▸ **PROBLEM STATEMENT**:
When you reach the line containing "Step 3: dUTP" in the records below, start copying exactly, and stop once you have copied the line containing "Step 4: dUMP".

Dataset records:
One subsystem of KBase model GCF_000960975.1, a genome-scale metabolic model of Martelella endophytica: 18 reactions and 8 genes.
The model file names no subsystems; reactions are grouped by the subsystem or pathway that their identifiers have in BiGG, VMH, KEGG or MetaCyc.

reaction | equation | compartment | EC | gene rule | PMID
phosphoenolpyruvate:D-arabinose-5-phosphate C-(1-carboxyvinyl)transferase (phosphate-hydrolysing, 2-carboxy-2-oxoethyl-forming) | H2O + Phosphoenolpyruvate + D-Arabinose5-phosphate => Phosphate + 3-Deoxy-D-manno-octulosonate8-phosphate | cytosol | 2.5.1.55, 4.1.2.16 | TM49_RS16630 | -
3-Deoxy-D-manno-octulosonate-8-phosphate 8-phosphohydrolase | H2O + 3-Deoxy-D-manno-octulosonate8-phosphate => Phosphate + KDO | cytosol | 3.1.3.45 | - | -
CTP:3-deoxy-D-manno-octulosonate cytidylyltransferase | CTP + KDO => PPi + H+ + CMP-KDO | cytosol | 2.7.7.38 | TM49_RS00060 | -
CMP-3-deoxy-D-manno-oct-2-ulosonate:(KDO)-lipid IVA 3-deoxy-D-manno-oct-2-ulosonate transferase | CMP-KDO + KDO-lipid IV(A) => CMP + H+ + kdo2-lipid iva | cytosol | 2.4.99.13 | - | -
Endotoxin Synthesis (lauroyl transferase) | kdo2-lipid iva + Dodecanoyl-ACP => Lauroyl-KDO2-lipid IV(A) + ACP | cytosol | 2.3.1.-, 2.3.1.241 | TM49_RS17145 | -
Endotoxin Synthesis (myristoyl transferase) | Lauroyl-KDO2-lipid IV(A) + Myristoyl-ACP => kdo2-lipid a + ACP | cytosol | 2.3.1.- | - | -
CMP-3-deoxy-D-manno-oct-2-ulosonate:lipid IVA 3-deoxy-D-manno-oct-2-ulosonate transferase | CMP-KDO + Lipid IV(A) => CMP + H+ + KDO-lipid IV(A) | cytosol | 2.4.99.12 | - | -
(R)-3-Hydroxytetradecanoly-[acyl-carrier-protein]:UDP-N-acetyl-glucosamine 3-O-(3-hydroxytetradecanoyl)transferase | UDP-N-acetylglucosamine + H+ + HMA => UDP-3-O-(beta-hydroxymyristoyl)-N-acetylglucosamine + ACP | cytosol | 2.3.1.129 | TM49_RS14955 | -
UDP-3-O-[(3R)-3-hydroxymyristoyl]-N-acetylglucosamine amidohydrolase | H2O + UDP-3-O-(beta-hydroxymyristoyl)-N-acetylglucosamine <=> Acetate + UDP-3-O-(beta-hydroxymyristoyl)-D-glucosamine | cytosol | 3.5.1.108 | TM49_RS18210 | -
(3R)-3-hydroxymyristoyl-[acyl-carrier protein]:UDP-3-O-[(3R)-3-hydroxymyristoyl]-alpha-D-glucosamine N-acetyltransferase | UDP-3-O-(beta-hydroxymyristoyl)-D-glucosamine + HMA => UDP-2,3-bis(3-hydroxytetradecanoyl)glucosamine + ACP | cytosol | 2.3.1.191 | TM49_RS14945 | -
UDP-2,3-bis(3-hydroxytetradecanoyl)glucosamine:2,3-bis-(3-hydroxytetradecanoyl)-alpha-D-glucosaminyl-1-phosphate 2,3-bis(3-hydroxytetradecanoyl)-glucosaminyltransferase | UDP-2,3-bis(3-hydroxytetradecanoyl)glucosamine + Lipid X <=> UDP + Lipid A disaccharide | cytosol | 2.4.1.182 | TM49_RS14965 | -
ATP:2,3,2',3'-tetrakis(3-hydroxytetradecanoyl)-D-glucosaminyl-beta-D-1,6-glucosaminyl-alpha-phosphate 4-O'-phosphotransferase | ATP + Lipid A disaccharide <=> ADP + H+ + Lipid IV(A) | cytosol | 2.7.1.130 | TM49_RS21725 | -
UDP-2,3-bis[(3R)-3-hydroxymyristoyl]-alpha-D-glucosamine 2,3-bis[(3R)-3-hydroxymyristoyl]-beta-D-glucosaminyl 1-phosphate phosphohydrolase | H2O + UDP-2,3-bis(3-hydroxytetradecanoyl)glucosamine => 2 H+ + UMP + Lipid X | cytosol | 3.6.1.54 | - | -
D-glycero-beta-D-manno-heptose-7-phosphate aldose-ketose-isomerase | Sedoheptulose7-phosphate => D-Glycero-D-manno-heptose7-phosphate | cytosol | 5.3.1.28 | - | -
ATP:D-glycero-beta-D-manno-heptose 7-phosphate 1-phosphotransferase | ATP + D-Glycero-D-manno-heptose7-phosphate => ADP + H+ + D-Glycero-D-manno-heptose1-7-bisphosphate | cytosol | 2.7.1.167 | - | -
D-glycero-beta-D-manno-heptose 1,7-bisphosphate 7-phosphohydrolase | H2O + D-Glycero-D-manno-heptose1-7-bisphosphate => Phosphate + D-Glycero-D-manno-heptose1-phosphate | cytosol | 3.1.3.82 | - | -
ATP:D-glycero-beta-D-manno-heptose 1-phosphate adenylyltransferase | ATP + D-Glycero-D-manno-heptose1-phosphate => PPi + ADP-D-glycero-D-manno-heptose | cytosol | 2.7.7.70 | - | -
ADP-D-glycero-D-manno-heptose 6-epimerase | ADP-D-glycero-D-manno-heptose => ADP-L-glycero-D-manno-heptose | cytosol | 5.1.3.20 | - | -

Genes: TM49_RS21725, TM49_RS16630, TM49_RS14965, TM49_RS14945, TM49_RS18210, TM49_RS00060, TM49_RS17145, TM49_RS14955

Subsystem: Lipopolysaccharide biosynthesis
--
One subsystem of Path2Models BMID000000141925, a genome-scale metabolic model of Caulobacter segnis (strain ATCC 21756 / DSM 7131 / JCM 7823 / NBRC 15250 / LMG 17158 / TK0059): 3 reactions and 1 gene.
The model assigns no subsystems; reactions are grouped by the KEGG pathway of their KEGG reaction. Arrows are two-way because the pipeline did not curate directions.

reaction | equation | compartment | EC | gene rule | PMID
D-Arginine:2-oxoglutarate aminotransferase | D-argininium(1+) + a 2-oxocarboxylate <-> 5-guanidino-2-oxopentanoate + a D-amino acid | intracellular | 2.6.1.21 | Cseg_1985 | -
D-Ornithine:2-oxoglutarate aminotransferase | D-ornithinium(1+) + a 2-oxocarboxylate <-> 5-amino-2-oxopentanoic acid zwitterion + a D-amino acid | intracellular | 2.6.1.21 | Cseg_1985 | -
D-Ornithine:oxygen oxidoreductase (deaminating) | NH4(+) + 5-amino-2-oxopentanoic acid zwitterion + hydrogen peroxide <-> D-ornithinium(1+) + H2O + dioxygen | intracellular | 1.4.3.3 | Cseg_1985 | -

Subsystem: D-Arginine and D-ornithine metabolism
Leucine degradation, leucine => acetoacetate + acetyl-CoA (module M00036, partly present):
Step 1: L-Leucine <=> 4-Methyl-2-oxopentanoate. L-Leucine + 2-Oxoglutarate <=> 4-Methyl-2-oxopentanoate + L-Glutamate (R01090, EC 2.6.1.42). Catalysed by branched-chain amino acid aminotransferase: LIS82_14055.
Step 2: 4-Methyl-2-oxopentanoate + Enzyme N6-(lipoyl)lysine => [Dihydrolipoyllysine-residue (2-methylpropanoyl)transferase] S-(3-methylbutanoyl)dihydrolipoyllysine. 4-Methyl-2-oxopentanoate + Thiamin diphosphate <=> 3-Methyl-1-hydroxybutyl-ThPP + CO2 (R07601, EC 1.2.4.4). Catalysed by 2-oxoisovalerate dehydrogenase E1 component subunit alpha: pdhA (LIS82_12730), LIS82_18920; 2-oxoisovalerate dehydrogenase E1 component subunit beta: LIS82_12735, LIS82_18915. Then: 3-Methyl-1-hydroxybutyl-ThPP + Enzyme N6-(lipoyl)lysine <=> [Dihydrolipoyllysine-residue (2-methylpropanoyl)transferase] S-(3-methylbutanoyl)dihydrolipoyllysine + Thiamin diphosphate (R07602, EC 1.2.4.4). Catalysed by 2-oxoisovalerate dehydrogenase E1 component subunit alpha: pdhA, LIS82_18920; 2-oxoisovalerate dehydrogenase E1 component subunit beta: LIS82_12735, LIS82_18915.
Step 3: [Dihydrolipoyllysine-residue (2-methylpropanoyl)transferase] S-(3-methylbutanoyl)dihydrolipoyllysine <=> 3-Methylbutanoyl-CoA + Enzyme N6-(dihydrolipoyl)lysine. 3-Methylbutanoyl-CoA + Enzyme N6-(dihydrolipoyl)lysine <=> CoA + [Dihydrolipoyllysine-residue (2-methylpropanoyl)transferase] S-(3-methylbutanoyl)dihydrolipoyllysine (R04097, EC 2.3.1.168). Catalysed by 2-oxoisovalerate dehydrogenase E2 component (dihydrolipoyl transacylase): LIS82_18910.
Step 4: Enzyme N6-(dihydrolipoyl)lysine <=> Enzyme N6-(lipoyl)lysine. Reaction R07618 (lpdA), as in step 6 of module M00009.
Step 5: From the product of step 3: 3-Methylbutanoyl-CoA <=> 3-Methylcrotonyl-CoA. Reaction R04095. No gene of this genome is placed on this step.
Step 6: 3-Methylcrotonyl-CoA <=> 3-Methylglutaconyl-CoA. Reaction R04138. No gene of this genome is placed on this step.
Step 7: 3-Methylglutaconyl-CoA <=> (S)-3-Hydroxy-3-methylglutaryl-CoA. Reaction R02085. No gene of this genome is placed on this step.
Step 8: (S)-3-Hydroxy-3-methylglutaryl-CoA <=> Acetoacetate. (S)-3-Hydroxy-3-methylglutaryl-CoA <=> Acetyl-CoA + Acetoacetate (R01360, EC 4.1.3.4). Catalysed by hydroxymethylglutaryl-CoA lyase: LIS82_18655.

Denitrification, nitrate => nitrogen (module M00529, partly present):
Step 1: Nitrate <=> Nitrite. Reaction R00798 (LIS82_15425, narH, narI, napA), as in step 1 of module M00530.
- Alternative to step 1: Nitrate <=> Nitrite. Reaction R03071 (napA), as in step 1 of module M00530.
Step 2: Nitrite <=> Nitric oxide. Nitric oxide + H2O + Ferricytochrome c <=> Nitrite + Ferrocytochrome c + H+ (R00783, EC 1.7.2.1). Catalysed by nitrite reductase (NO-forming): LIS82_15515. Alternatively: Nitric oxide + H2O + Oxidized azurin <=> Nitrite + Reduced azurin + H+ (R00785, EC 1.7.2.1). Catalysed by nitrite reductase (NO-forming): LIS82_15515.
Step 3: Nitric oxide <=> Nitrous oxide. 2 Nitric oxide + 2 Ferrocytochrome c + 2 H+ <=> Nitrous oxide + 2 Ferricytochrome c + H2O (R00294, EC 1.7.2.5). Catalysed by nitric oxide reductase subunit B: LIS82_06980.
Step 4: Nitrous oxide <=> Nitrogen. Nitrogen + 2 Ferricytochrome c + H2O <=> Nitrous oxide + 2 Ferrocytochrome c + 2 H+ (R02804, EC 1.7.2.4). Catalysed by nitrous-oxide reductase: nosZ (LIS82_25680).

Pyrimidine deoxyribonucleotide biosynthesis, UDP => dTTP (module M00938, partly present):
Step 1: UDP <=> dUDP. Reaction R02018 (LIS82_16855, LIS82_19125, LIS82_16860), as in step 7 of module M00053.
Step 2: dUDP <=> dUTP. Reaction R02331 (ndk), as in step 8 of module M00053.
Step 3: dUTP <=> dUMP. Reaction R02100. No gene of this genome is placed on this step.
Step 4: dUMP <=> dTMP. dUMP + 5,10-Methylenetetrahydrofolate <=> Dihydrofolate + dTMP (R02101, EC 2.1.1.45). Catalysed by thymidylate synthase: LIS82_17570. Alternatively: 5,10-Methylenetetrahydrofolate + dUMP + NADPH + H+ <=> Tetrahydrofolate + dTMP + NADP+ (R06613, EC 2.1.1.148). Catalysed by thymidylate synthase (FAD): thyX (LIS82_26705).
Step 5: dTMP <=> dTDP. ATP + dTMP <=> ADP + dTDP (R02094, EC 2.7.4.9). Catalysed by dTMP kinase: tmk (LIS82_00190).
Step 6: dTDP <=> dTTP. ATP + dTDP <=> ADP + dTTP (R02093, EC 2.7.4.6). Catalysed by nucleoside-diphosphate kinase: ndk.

▸ **YOUR SOLUTION**:
Step 3: dUTP <=> dUMP. Reaction R02100. No gene of this genome is placed on this step.
Step 4: dUMP <=> dTMP. dUMP + 5,10-Methylenetetrahydrofolate <=> Dihydrofolate + dTMP (R02101, EC 2.1.1.45). Catalysed by thymidylate synthase: LIS82_17570. Alternatively: 5,10-Methylenetetrahydrofolate + dUMP + NADPH + H+ <=> Tetrahydrofolate + dTMP + NADP+ (R06613, EC 2.1.1.148). Catalysed by thymidylate synthase (FAD): thyX (LIS82_26705).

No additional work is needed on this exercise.